AYN Thor : comment cette petite coque OLED a remplacé la moitié de mon salon rétro

Je ne pensais pas retomber dans la spirale des consoles d’émulation. J’avais déjà un Steam Deck, un vieil Anbernic pour la GBA, un PC de salon gavé d’émulateurs… et puis l’AYN Thor est arrivée. Clamshell façon 3DS, double écran OLED 1080p 120 Hz, Snapdragon 8 Gen 2, entre 249 et 489 $ selon la config. Sur le papier, c’était soit le jouet ultime, soit un gadget de plus qui finirait dans un tiroir.

Après une bonne vingtaine d’heures dessus – dont des soirées entières à peaufiner les émulateurs et à farmer sur des jeux mobiles – je peux dire deux choses. Un : le Thor a clairement remplacé mon envie de racheter des vieilles consoles hors de prix. Deux : si tu n’aimes pas mettre les mains dans le cambouis logiciel, tu risques de la détester la première soirée.

Pourquoi je m’intéressais encore à une énième console portable

Je viens de l’époque où une Game Boy jaunie d’occase se trouvait pour trois fois rien dans un Cash Express. Aujourd’hui, voir une 3DS d’occasion flirtant avec les 300 $ sur les sites de revente, ça pique. Et je ne parle même pas des vieilles machines type Saturn, GameCube ou Neo Geo…

Je lorgnais sur les collections officielles rétro, les reboots “HD”, mais soyons honnêtes : ça ne couvre qu’une minuscule partie de la bibliothèque de l’histoire du jeu vidéo, souvent au prix fort. Les portables Windows genre ROG Ally X m’ont tenté, mais entre le prix, la gestion de Windows sur un écran 7 pouces et l’autonomie en émulation, je n’étais pas convaincu.

Quand j’ai vu l’AYN Thor : Android (donc émulation + jeux mobiles + cloud), Snapdragon 8 Gen 2 (un SoC qui a déjà fait ses preuves sur les flagships), double écran OLED façon 3DS mais en 1920 × 1080, je me suis dit : “OK, si ça tient ses promesses, c’est mon couteau suisse de poche”.

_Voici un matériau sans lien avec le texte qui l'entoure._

Molybdopterin biosynthesis in Arenimonas composti TR7-09 = DSM 18010

Class: Cofactor biosynthesis. Proteins placed by automatic annotation (unreviewed entries).

Member: molybdopterin synthase (EC 2.8.1.12). Genes: P873_07045 (A0A091BFV7)
  2 [molybdopterin-synthase sulfur-carrier protein]-C-terminal-Gly-aminoethanethioate + cyclic pyranopterin phosphate + H2O = molybdopterin + 2 [molybdopterin-synthase sulfur-carrier protein]-C-terminal Gly-Gly + 2 H(+) [RHEA:26333]
Member: molybdopterin molybdotransferase (EC 2.10.1.1). Genes: P873_02155 (A0A091AZF1)
  adenylyl-molybdopterin + molybdate = Mo-molybdopterin + AMP + H(+) [RHEA:35047]
Member: GTP 3',8-cyclase (EC 4.1.99.22). Genes: moaA (P873_07030, A0A091BI05)
  GTP + AH2 + S-adenosyl-L-methionine = (8S)-3',8-cyclo-7,8-dihydroguanosine 5'-triphosphate + 5'-deoxyadenosine + L-methionine + A + H(+) [RHEA:49576]
Other members. Genes: P873_03915 (A0A091BEF5), P873_07040 (A0A091BF96), P873_07035 (A0A091C1C2)
Organism: Novosphingobium fuchskuhlense. Proteins placed by automatic annotation (unreviewed entries).

Member: molybdopterin synthase (EC 2.8.1.12). Genes: AQZ52_06850 (A0A117UY06)
  2 [molybdopterin-synthase sulfur-carrier protein]-C-terminal-Gly-aminoethanethioate + cyclic pyranopterin phosphate + H2O = molybdopterin + 2 [molybdopterin-synthase sulfur-carrier protein]-C-terminal Gly-Gly + 2 H(+) [RHEA:26333]
Member: molybdopterin molybdotransferase (EC 2.10.1.1). Genes: AQZ52_10670 (A0A117UV86)
  adenylyl-molybdopterin + molybdate = Mo-molybdopterin + AMP + H(+) [RHEA:35047]
Member: GTP 3',8-cyclase (EC 4.1.99.22). Genes: moaA (AQZ52_06840, A0A117UXY7)
  GTP + AH2 + S-adenosyl-L-methionine = (8S)-3',8-cyclo-7,8-dihydroguanosine 5'-triphosphate + 5'-deoxyadenosine + L-methionine + A + H(+) [RHEA:49576]
Member: cyclic pyranopterin monophosphate synthase (EC 4.6.1.17). Genes: moaC (AQZ52_10675, A0A117UUK3)
  (8S)-3',8-cyclo-7,8-dihydroguanosine 5'-triphosphate = cyclic pyranopterin phosphate + diphosphate [RHEA:49580]
Other members. Genes: AQZ52_11805 (A0A117UUY3)

Pathway: molybdopterin biosynthesis (cofactor biosynthesis) in Novosphingobium fuchskuhlense.
Molybdopterin biosynthesis in Trichoderma arundinaceum

Class: Cofactor biosynthesis. Proteins placed by automatic annotation (unreviewed entries).

Member: molybdopterin synthase (EC 2.8.1.12). Genes: cnxH (TARUN_6409, A0A395NJ43)
  2 [molybdopterin-synthase sulfur-carrier protein]-C-terminal-Gly-aminoethanethioate + cyclic pyranopterin phosphate + H2O = molybdopterin + 2 [molybdopterin-synthase sulfur-carrier protein]-C-terminal Gly-Gly + 2 H(+) [RHEA:26333]
Member: molybdopterin molybdotransferase (EC 2.10.1.1); molybdopterin adenylyltransferase (EC 2.7.7.75). Genes: TARUN_9024 (A0A395NAU2), TARUN_2877 (A0A395NV53)
  adenylyl-molybdopterin + molybdate = Mo-molybdopterin + AMP + H(+) [RHEA:35047]
  molybdopterin + ATP + H(+) = adenylyl-molybdopterin + diphosphate [RHEA:31331]
Member: molybdopterin-synthase adenylyltransferase (EC 2.7.7.80); molybdopterin synthase sulfurtransferase (EC 2.8.1.11). Genes: uba4 (TARUN_9491, A0A395N9G4)
  [molybdopterin-synthase sulfur-carrier protein]-C-terminal Gly-Gly + ATP + H(+) = [molybdopterin-synthase sulfur-carrier protein]-C-terminal Gly-Gly-AMP + diphosphate [RHEA:43616]
  [molybdopterin-synthase sulfur-carrier protein]-C-terminal Gly-Gly-AMP + S-sulfanyl-L-cysteinyl-[cysteine desulfurase] + AH2 = [molybdopterin-synthase sulfur-carrier protein]-C-terminal-Gly-aminoethanethioate + L-cysteinyl-[cysteine desulfurase] + A + AMP + 2 H(+) [RHEA:48612]
Member: cyclic pyranopterin monophosphate synthase (EC 4.6.1.17); GTP 3',8-cyclase (EC 4.1.99.22). Genes: TARUN_6714 (A0A395NI52)
  (8S)-3',8-cyclo-7,8-dihydroguanosine 5'-triphosphate = cyclic pyranopterin phosphate + diphosphate [RHEA:49580]
  GTP + AH2 + S-adenosyl-L-methionine = (8S)-3',8-cyclo-7,8-dihydroguanosine 5'-triphosphate + 5'-deoxyadenosine + L-methionine + A + H(+) [RHEA:49576]
Other members. Genes: cnxG (TARUN_3442, A0A395NRU1)
Molybdopterin biosynthesis in Paenilisteria rocourtiae

Class: Cofactor biosynthesis. Proteins placed by automatic annotation (unreviewed entries).

Member: molybdopterin molybdotransferase (EC 2.10.1.1). Genes: DFP96_102331 (A0A4V3DQ47)
  adenylyl-molybdopterin + molybdate = Mo-molybdopterin + AMP + H(+) [RHEA:35047]
Member: GTP 3',8-cyclase (EC 4.1.99.22). Genes: moaA (DFP96_102336, A0A4R6ZQ65)
  GTP + AH2 + S-adenosyl-L-methionine = (8S)-3',8-cyclo-7,8-dihydroguanosine 5'-triphosphate + 5'-deoxyadenosine + L-methionine + A + H(+) [RHEA:49576]
Member: cyclic pyranopterin monophosphate synthase (EC 4.6.1.17). Genes: moaC (DFP96_102335, A0A4R6ZQ72)
  (8S)-3',8-cyclo-7,8-dihydroguanosine 5'-triphosphate = cyclic pyranopterin phosphate + diphosphate [RHEA:49580]
Other members. Genes: DFP96_102356 (A0A4R6ZQ82)
Organism: Thraustotheca clavata. Proteins placed by automatic annotation (unreviewed entries).

Member: GTP 3',8-cyclase (EC 4.1.99.22). Genes: THRCLA_21825 (A0A1V9ZNF2)
  GTP + AH2 + S-adenosyl-L-methionine = (8S)-3',8-cyclo-7,8-dihydroguanosine 5'-triphosphate + 5'-deoxyadenosine + L-methionine + A + H(+) [RHEA:49576]
Member: cyclic pyranopterin monophosphate synthase (EC 4.6.1.17). Genes: THRCLA_20103 (A0A1W0AC78)
  (8S)-3',8-cyclo-7,8-dihydroguanosine 5'-triphosphate = cyclic pyranopterin phosphate + diphosphate [RHEA:49580]
Other members. Genes: THRCLA_23076 (A0A1V9YFF2), THRCLA_01646 (A0A1W0A7U4)

Pathway: molybdopterin biosynthesis (cofactor biosynthesis) in Thraustotheca clavata.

Prise en main et qualité de fabrication : très au-dessus de la moyenne

Première impression en sortant la Thor de la boîte : ça ne sonne pas comme un gadget AliExpress bas de gamme. La charnière a un vrai point de résistance, les deux écrans restent bien en place, pas de jeu inquiétant au bout de quelques jours d’ouverture / fermeture frénétiques.

Le châssis est en plastique, oui, mais du plastique dense avec un léger grain qui évite l’effet “jouet Kinder”. Les gâchettes et boutons tombent bien sous les doigts, et surtout, rien ne grince quand on tord le boîtier. C’est triste à dire, mais c’est déjà mieux que certaines portables Windows pourtant bien plus chères.

Petite anecdote : les deux premiers jours, j’ai senti une légère odeur de plastique neuf assez présente en ouvrant la console – le fameux “off-gassing” dont parlent certains. Rien de dramatique, ça s’est estompé au bout d’une petite semaine, mais ça m’a rappelé qu’on est bien sur un produit qui sort d’usine, pas d’un Apple Store.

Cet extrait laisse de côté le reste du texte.